MF: How do you see photograms, or abstract images, shaping our perception of the world?
TR: The photograms are not so much about the perception and influence of photography in our daily lives. Maybe I just want to recall that artists used techniques in photography that enabled them to make completely artificial and abstract photographs and that these techniques are, unfortunately, nearly forgotten.
MF: You’ve taught at the Kunstakademie Düsseldorf, where you also studied. How does your interest in the history and evolution of photographic technologies come into play in the classroom?
TR: I’ve used a lot of different photographic techniques in the past thirty years. I realize there isn’t just one way to take a photograph, there are a thousand different ways—and that’s what I’ve taught the students. They should not insist on their beautiful Leica, or their Hasselblad, or whatever they use. The technique must result from the idea that you have—and you may have to develop your own technology to bring out the images. I’m not much interested in “straight” photography anymore. It has been practiced for more than 150 years, and most of it is too conventional. I’ve always wanted to go beyond the limits.

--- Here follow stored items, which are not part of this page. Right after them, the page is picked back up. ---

AGORA2 Klebsiella pneumoniae subsp pneumoniae KPNIH22: Methane metabolism
Organism: Klebsiella pneumoniae subsp pneumoniae KPNIH22
7 reactions and 10 genes.
Reactions are grouped by the subsystem they have in other AGORA2 strains.

reaction | equation | compartment | EC | gene rule | PMID
6P3HXI: 6-phospho-3-hexuloisomerase | D-arabino-6-Phospho-hex-3-ulose <-> D-Fructose 6-phosphate | cytoplasm | 5.3.1.27 | KPNIH22_RS08730 or KPNIH22_RS06955 or WP_002891476.1 or WP_002922139.1 or WP_002914200.1 or WP_002923185.1 | -
ALDD1: aldehyde dehydrogenase (formaldehyde, NAD) | formaldehyde + H2O + NAD+ -> Formate + 2 H+ + NADH | cytoplasm | 1.2.1.46 | - | -
FMFURHL: Formylmethanofurate Hydrolase | Formylmethanofuran + H2O <-> Formate + Methanofuran | cytoplasm | - | WP_004152693.1 | -
FALDGAT: alpha,beta-Dihydroxyethyl-TPP:formaldehyde glycolaldehydetransferase | alpha,beta-Dihydroxyethyl-ThDP + formaldehyde <-> glycerone + H+ + Thiamine diphosphate | cytoplasm | - | WP_002891360.1 | -
X5PGAT: D-Xylulose-5-phosphate:formaldehyde glycolaldehydetransferase | formaldehyde + D-xylulose 5-phosphate(2-) <-> glycerone + Glyceraldehyde 3-phosphate | cytoplasm | - | WP_002891360.1 | -
FALDH2: formaldehyde dehydrogenase | hydroxymethylglutathione + NAD+ <-> S-formylglutathionate(1-) + H+ + NADH | cytoplasm | 1.1.1, 1.1.1.284 | KPNIH22_RS15900 | -
SHMGTyOX: S-(hydroxymethyl)glutathione:NADP+ oxidoreductase | S-(hydroxymethyl)glutathione(1-) + NADP+ <-> S-formylglutathionate(1-) + H+ + NADPH | cytoplasm | 1.1.1.284 | WP_004140529.1 or KPNIH22_RS15900 | -

Genes: KPNIH22_RS08730, KPNIH22_RS06955, WP_002891476.1, WP_002922139.1, WP_002914200.1, WP_002923185.1, WP_002891360.1, KPNIH22_RS15900, WP_004152693.1, WP_004140529.1
Butanoate metabolism in Saccharomyces cerevisiae S288C
Subsystem of The Consensus Genome-Scale Metabolic Model of Yeast (hongzhonglu/digital_cell_course), a genome-scale metabolic model of Saccharomyces cerevisiae S288C. It holds 5 reactions and 5 genes.

reaction | equation | compartment | EC | gene rule | PMID
r_0095: acetaldehyde condensation | 2 acetaldehyde => (R)-acetoin | cytoplasm | 4.1.1.-, 4.1.1.1, 4.1.1.43, 4.1.1.74 | PDC6 or PDC1 or PDC5 | 12902239
r_4153: (R)-Acetoin:NAD+ oxidoreductase | H+ + NADH + diacetyl => (R)-acetoin + NAD | cytoplasm | 1.1.1.303 | BDH2 | -
r_4154: Probable diacetyl reductase [(R)-acetoin forming] 2 (EC 1.1.1.303) | NAD [nucleus] + (R)-acetoin [nucleus] <=> H+ [cytoplasm] + diacetyl [nucleus] + NADH [nucleus] | several | 1.1.1.303 | BDH2 | -
r_4396: Acetoacetate:CoA ligase (AMP-forming) | ATP + CoA + acetoacetate => acetoacetyl-CoA + AMP + diphosphate | cytoplasm | 6.2.1.16 | - | -
r_4763: meso-2,3-butanediol dehydrogenase | NAD + meso-2,3-butanediol <=> H+ + NADH + acetoin | cytoplasm | 1.1.1.- | BDH2 or BDH1 | -

Genes: PDC6, PDC1, PDC5, BDH2, BDH1
Coenzyme A biosynthesis, pantothenate => CoA (module M00120, complete in this genome)
(1) Pantothenate => D-4'-Phosphopantothenate. ATP + Pantothenate <=> ADP + D-4'-Phosphopantothenate (R03018, EC 2.7.1.33). Catalysed by type III pantothenate kinase: E5R92_01490.
(2) D-4'-Phosphopantothenate => (R)-4'-Phosphopantothenoyl-L-cysteine. CTP + D-4'-Phosphopantothenate + L-Cysteine <=> CMP + Diphosphate + (R)-4'-Phosphopantothenoyl-L-cysteine (R04231, EC 6.3.2.5). Catalysed by phosphopantothenoylcysteine decarboxylase / phosphopantothenate---cysteine ligase: coaBC (E5R92_04290).
(3) (R)-4'-Phosphopantothenoyl-L-cysteine => Pantetheine 4'-phosphate. (R)-4'-Phosphopantothenoyl-L-cysteine <=> Pantetheine 4'-phosphate + CO2 (R03269, EC 4.1.1.36). Catalysed by phosphopantothenoylcysteine decarboxylase / phosphopantothenate---cysteine ligase: coaBC.
(4) Pantetheine 4'-phosphate => Dephospho-CoA. ATP + Pantetheine 4'-phosphate <=> Diphosphate + Dephospho-CoA (R03035, EC 2.7.7.3). Catalysed by pantetheine-phosphate adenylyltransferase: coaD (E5R92_01090).
(5) Dephospho-CoA => CoA. ATP + Dephospho-CoA <=> ADP + CoA (R00130, EC 2.7.1.24). Catalysed by dephospho-CoA kinase: coaE (E5R92_04600).

Molybdenum cofactor biosynthesis, GTP => molybdenum cofactor (module M00880, complete in this genome)
(1) GTP => (8S)-3',8-Cyclo-7,8-dihydroguanosine 5'-triphosphate. GTP + S-Adenosyl-L-methionine + Reduced acceptor <=> (8S)-3',8-Cyclo-7,8-dihydroguanosine 5'-triphosphate + 5'-Deoxyadenosine + L-Methionine + Acceptor (R09394, EC 4.1.99.22). Catalysed by GTP 3',8-cyclase: moaA (E5R92_02260).
(2) (8S)-3',8-Cyclo-7,8-dihydroguanosine 5'-triphosphate => Precursor Z. (8S)-3',8-Cyclo-7,8-dihydroguanosine 5'-triphosphate + H2O <=> Precursor Z + Diphosphate (R11372, EC 4.6.1.17). Catalysed by cyclic pyranopterin monophosphate synthase: moaC (E5R92_02265).
(3) Precursor Z => Molybdopterin. Precursor Z + 2 Thiocarboxy-[sulfur-carrier protein] <=> Molybdopterin + 2 Sulfur-carrier protein (R09395, EC 2.8.1.12). Catalysed by molybdopterin synthase catalytic subunit: E5R92_02275.
(4) Molybdopterin => Adenylated molybdopterin. ATP + Molybdopterin <=> Diphosphate + Adenylated molybdopterin (R09726, EC 2.7.7.75). Catalysed by molybdopterin adenylyltransferase: E5R92_02305.
(5) Adenylated molybdopterin => Molybdoenzyme molybdenum cofactor. Adenylated molybdopterin + Molybdate <=> Molybdoenzyme molybdenum cofactor + AMP + H2O (R09735, EC 2.10.1.1). Catalysed by molybdopterin molybdotransferase: E5R92_02645.

Adenine ribonucleotide biosynthesis, IMP => ADP,ATP (module M00049, complete in this genome)
(1) IMP => N6-(1,2-Dicarboxyethyl)-AMP. GTP + IMP + L-Aspartate <=> GDP + Orthophosphate + N6-(1,2-Dicarboxyethyl)-AMP (R01135, EC 6.3.4.4). Catalysed by adenylosuccinate synthase: E5R92_03035.
(2) N6-(1,2-Dicarboxyethyl)-AMP => AMP. N6-(1,2-Dicarboxyethyl)-AMP <=> Fumarate + AMP (R01083, EC 4.3.2.2). Catalysed by adenylosuccinate lyase: E5R92_00325.
(3) AMP => ADP. ATP + AMP <=> 2 ADP (R00127, EC 2.7.4.3). Catalysed by adenylate kinase: E5R92_00550.
(4) ADP => ATP. ATP + NDP <=> ADP + Nucleoside triphosphate (R00331, EC 2.7.4.6). Catalysed by nucleoside-diphosphate kinase: E5R92_02480.

C1-unit interconversion, prokaryotes (module M00140, complete in this genome)
(1) Tetrahydrofolate => 5,10-Methylenetetrahydrofolate. 5,10-Methylenetetrahydrofolate + Glycine + H2O <=> Tetrahydrofolate + L-Serine (R00945, EC 2.1.2.1). Catalysed by glycine hydroxymethyltransferase: E5R92_00800.
(2) 5,10-Methylenetetrahydrofolate <=> 5,10-Methenyltetrahydrofolate. 5,10-Methylenetetrahydrofolate + NADP+ <=> 5,10-Methenyltetrahydrofolate + NADPH (R01220, EC 1.5.1.5). Catalysed by methylenetetrahydrofolate dehydrogenase (NADP+) / methenyltetrahydrofolate cyclohydrolase: E5R92_04785.
(3) 5,10-Methenyltetrahydrofolate <=> 10-Formyltetrahydrofolate. 5,10-Methenyltetrahydrofolate + H2O <=> 10-Formyltetrahydrofolate + H+ (R01655, EC 3.5.4.9). Catalysed by methylenetetrahydrofolate dehydrogenase (NADP+) / methenyltetrahydrofolate cyclohydrolase: E5R92_04785.
(4) 10-Formyltetrahydrofolate => Tetrahydrofolate. Tetrahydrofolate + Formate + ATP <=> ADP + Orthophosphate + 10-Formyltetrahydrofolate (R00943, EC 6.3.4.3). Catalysed by formate--tetrahydrofolate ligase: E5R92_06795.

Lipoic acid biosynthesis, plants and bacteria, octanoyl-ACP => dihydrolipoyl-E2/H (module M00881, complete in this genome)
(1) Octanoyl-[acp] => [Lipoyl-carrier protein E2]-N6-octanoyl-L-lysine. Octanoyl-[acp] + Lipoyl-carrier protein E2 <=> [Lipoyl-carrier protein E2]-N6-octanoyl-L-lysine + Acyl-carrier protein (R12427, EC 2.3.1.181). Catalysed by lipoyl(octanoyl) transferase: lipB (E5R92_00580).
(2) [Lipoyl-carrier protein E2]-N6-octanoyl-L-lysine => Enzyme N6-(dihydrolipoyl)lysine. [Lipoyl-carrier protein E2]-N6-octanoyl-L-lysine + [Fe-S] cluster scaffold protein carrying a [4Fe-4S]2+ cluster + 2 S-Adenosyl-L-methionine + 2 Reduced [2Fe-2S] ferredoxin + 8 H+ <=> Enzyme N6-(dihydrolipoyl)lysine + [Fe-S] cluster scaffold protein + 2 Hydrogen sulfide + 4 Fe2+ + 2 L-Methionine + 2 5'-Deoxyadenosine + 2 Oxidized [2Fe-2S] ferredoxin (R12423, EC 2.8.1.8). Catalysed by lipoyl synthase: lipA (E5R92_01325).
(3) From the substrate of step 1: Octanoyl-[acp] => [Glycine cleavage system H]-N6-octanoyl-L-lysine. Octanoyl-[acp] + Glycine cleavage system H <=> [Glycine cleavage system H]-N6-octanoyl-L-lysine + Acyl-carrier protein (R12428, EC 2.3.1.181). Catalysed by lipoyl(octanoyl) transferase: lipB.
(4) [Glycine cleavage system H]-N6-octanoyl-L-lysine => Dihydrolipoylprotein. [Glycine cleavage system H]-N6-octanoyl-L-lysine + [Fe-S] cluster scaffold protein carrying a [4Fe-4S]2+ cluster + 2 S-Adenosyl-L-methionine + 2 Reduced [2Fe-2S] ferredoxin + 8 H+ <=> Dihydrolipoylprotein + [Fe-S] cluster scaffold protein + 2 Hydrogen sulfide + 4 Fe2+ + 2 L-Methionine + 2 5'-Deoxyadenosine + 2 Oxidized [2Fe-2S] ferredoxin (R12424, EC 2.8.1.8). Catalysed by lipoyl synthase: lipA.

Glutathione biosynthesis, glutamate => glutathione (module M00118, complete in this genome)
(1) L-Glutamate => gamma-L-Glutamyl-L-cysteine. ATP + L-Glutamate + L-Cysteine <=> ADP + Orthophosphate + gamma-L-Glutamyl-L-cysteine (R00894, EC 6.3.2.2). Catalysed by glutamate---cysteine ligase: E5R92_02575.
(2) gamma-L-Glutamyl-L-cysteine => Glutathione. ATP + gamma-L-Glutamyl-L-cysteine + Glycine <=> ADP + Orthophosphate + Glutathione (R00497, EC 6.3.2.3). Catalysed by glutathione synthase: gshB (E5R92_02580).

Heme biosynthesis, plants and bacteria, glutamate => heme (module M00121, partly present)
(1) L-Glutamate => L-Glutamyl-tRNA(Glu). tRNA(Glu) + L-Glutamate + ATP <=> L-Glutamyl-tRNA(Glu) + Diphosphate + AMP (R05578, EC 6.1.1.17). Catalysed by glutamyl-tRNA synthetase: E5R92_01390.
(2) L-Glutamyl-tRNA(Glu) => (S)-4-Amino-5-oxopentanoate. Reaction R04109. No gene of this genome is placed on this step.
(3) (S)-4-Amino-5-oxopentanoate => 5-Aminolevulinate. Reaction R02272. No gene of this genome is placed on this step.
(4) 5-Aminolevulinate => Porphobilinogen. 2 5-Aminolevulinate <=> Porphobilinogen + 2 H2O (R00036, EC 4.2.1.24). Catalysed by porphobilinogen synthase: hemB (E5R92_00785).
(5) Porphobilinogen => Hydroxymethylbilane. 4 Porphobilinogen + H2O <=> Hydroxymethylbilane + 4 Ammonia (R00084, EC 2.5.1.61). Catalysed by hydroxymethylbilane synthase: hemC (E5R92_04765).
(6) Hydroxymethylbilane => Uroporphyrinogen III. Hydroxymethylbilane <=> Uroporphyrinogen III + H2O (R03165, EC 4.2.1.75). Catalysed by uroporphyrinogen-III synthase: E5R92_04770.
(7) Uroporphyrinogen III => Coproporphyrinogen III. Uroporphyrinogen III <=> Coproporphyrinogen III + 4 CO2 (R03197, EC 4.1.1.37). Catalysed by uroporphyrinogen decarboxylase: E5R92_04580.
(8) Coproporphyrinogen III => Protoporphyrinogen IX. Coproporphyrinogen III + Oxygen <=> Protoporphyrinogen IX + 2 CO2 + 2 H2O (R03220, EC 1.3.3.3). Catalysed by coproporphyrinogen III oxidase: hemF (E5R92_05785).
(9) Protoporphyrinogen IX => Protoporphyrin. Protoporphyrinogen IX + 3 Quinone <=> Protoporphyrin + 3 Hydroquinone (R09489, EC 1.3.5.3). Catalysed by menaquinone-dependent protoporphyrinogen oxidase: hemG (E5R92_04570).
(10) Protoporphyrin => Heme. Protoporphyrin + Fe2+ <=> Heme + 2 H+ (R00310, EC 4.98.1.1). Catalysed by protoporphyrin/coproporphyrin ferrochelatase: hemH (E5R92_04575).

Pimeloyl-ACP biosynthesis, BioC-BioH pathway, malonyl-ACP => pimeloyl-ACP (module M00572, partly present)
(1) Malonyl-[acyl-carrier protein] => Malonyl-[acp] methyl ester. Reaction R09543. No gene of this genome is placed on this step.
(2) Malonyl-[acp] methyl ester => 3-Ketoglutaryl-[acp] methyl ester. Malonyl-[acp] methyl ester + Malonyl-[acyl-carrier protein] <=> 3-Ketoglutaryl-[acp] methyl ester + CO2 + Acyl-carrier protein (R10115, EC 2.3.1.41). Catalysed by 3-oxoacyl-[acyl-carrier-protein] synthase I: fabB (E5R92_04335).
(3) 3-Ketoglutaryl-[acp] methyl ester => 3-Hydroxyglutaryl-[acp] methyl ester. 3-Ketoglutaryl-[acp] methyl ester + NADPH + H+ <=> 3-Hydroxyglutaryl-[acp] methyl ester + NADP+ (R10116, EC 1.1.1.100). Catalysed by 3-oxoacyl-[acyl-carrier protein] reductase: fabG (E5R92_02530).
(4) 3-Hydroxyglutaryl-[acp] methyl ester => Enoylglutaryl-[acp] methyl ester. 3-Hydroxyglutaryl-[acp] methyl ester <=> Enoylglutaryl-[acp] methyl ester + H2O (R10117, EC 4.2.1.59). Catalysed by 3-hydroxyacyl-[acyl-carrier-protein] dehydratase: E5R92_01415.
(5) Enoylglutaryl-[acp] methyl ester => Glutaryl-[acp] methyl ester. Enoylglutaryl-[acp] methyl ester + NADPH + H+ <=> Glutaryl-[acp] methyl ester + NADP+ (R10118, EC 1.3.1.10). Catalysed by enoyl-[acyl-carrier protein] reductase I: E5R92_04340.
(6) Glutaryl-[acp] methyl ester => 3-Ketopimeloyl-[acp] methyl ester. Glutaryl-[acp] methyl ester + Malonyl-[acyl-carrier protein] <=> 3-Ketopimeloyl-[acp] methyl ester + CO2 + Acyl-carrier protein (R10119, EC 2.3.1.41). Catalysed by 3-oxoacyl-[acyl-carrier-protein] synthase I: fabB.
(7) 3-Ketopimeloyl-[acp] methyl ester => 3-Hydroxypimeloyl-[acp] methyl ester. 3-Ketopimeloyl-[acp] methyl ester + NADPH + H+ <=> 3-Hydroxypimeloyl-[acp] methyl ester + NADP+ (R10120, EC 1.1.1.100). Catalysed by 3-oxoacyl-[acyl-carrier protein] reductase: fabG.
(8) 3-Hydroxypimeloyl-[acp] methyl ester => Enoylpimeloyl-[acp] methyl ester. 3-Hydroxypimeloyl-[acp] methyl ester <=> Enoylpimeloyl-[acp] methyl ester + H2O (R10121, EC 4.2.1.59). Catalysed by 3-hydroxyacyl-[acyl-carrier-protein] dehydratase: E5R92_01415.
(9) Enoylpimeloyl-[acp] methyl ester => Pimeloyl-[acyl-carrier protein] methyl ester. Enoylpimeloyl-[acp] methyl ester + NADPH + H+ <=> Pimeloyl-[acyl-carrier protein] methyl ester + NADP+ (R10122, EC 1.3.1.10). Catalysed by enoyl-[acyl-carrier protein] reductase I: E5R92_04340.
(10) Pimeloyl-[acyl-carrier protein] methyl ester => Pimeloyl-[acyl-carrier protein]. Reaction R09725. No gene of this genome is placed on this step.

MF: But you are interested in photographic conventions. Why?
TR: I think photography is still the most influential medium in the world, and I have to deconstruct these conventions.

Thomas Ruff, phg.s.01, 2012. Courtesy of the artist and David Zwirner Gallery, New York and London.
MF: Do you ever take pictures, in the traditional sense?
TR: The last photographs that I took in the traditional way, with an 8-by-10 camera and negative film, were architectural photographs of my studio some months ago. And, of course, if an idea for a new series requires a traditional analog photograph, I will use the camera again.
MF: Could you talk about the role of research in your work? Where does a project begin?
TR: If I see an image that attracts, upsets, or astonishes me—one that stays in my mind for a long time—I begin working. This is the starting point of the research: I try to find out how the image was created and in what context—historical, political, or social—the image belongs. After clarifying these questions I begin to create “my own” image, the image I have in my mind, the image that was triggered by the image I saw. Sometimes it can be done in a straightforward way, with a camera, but sometimes you need to reflect on how you can manage to make this technically. For example, when I had the idea of photographing the night sky, I realized that with my small telescope, I had no chance of getting high-quality images of stars, so I looked for an observatory with a big telescope where I could take the photographs myself. But they wouldn’t let me in. So I had to give up the idea of being the author of the photograph, and worked with large-format negatives from the observatory’s archive.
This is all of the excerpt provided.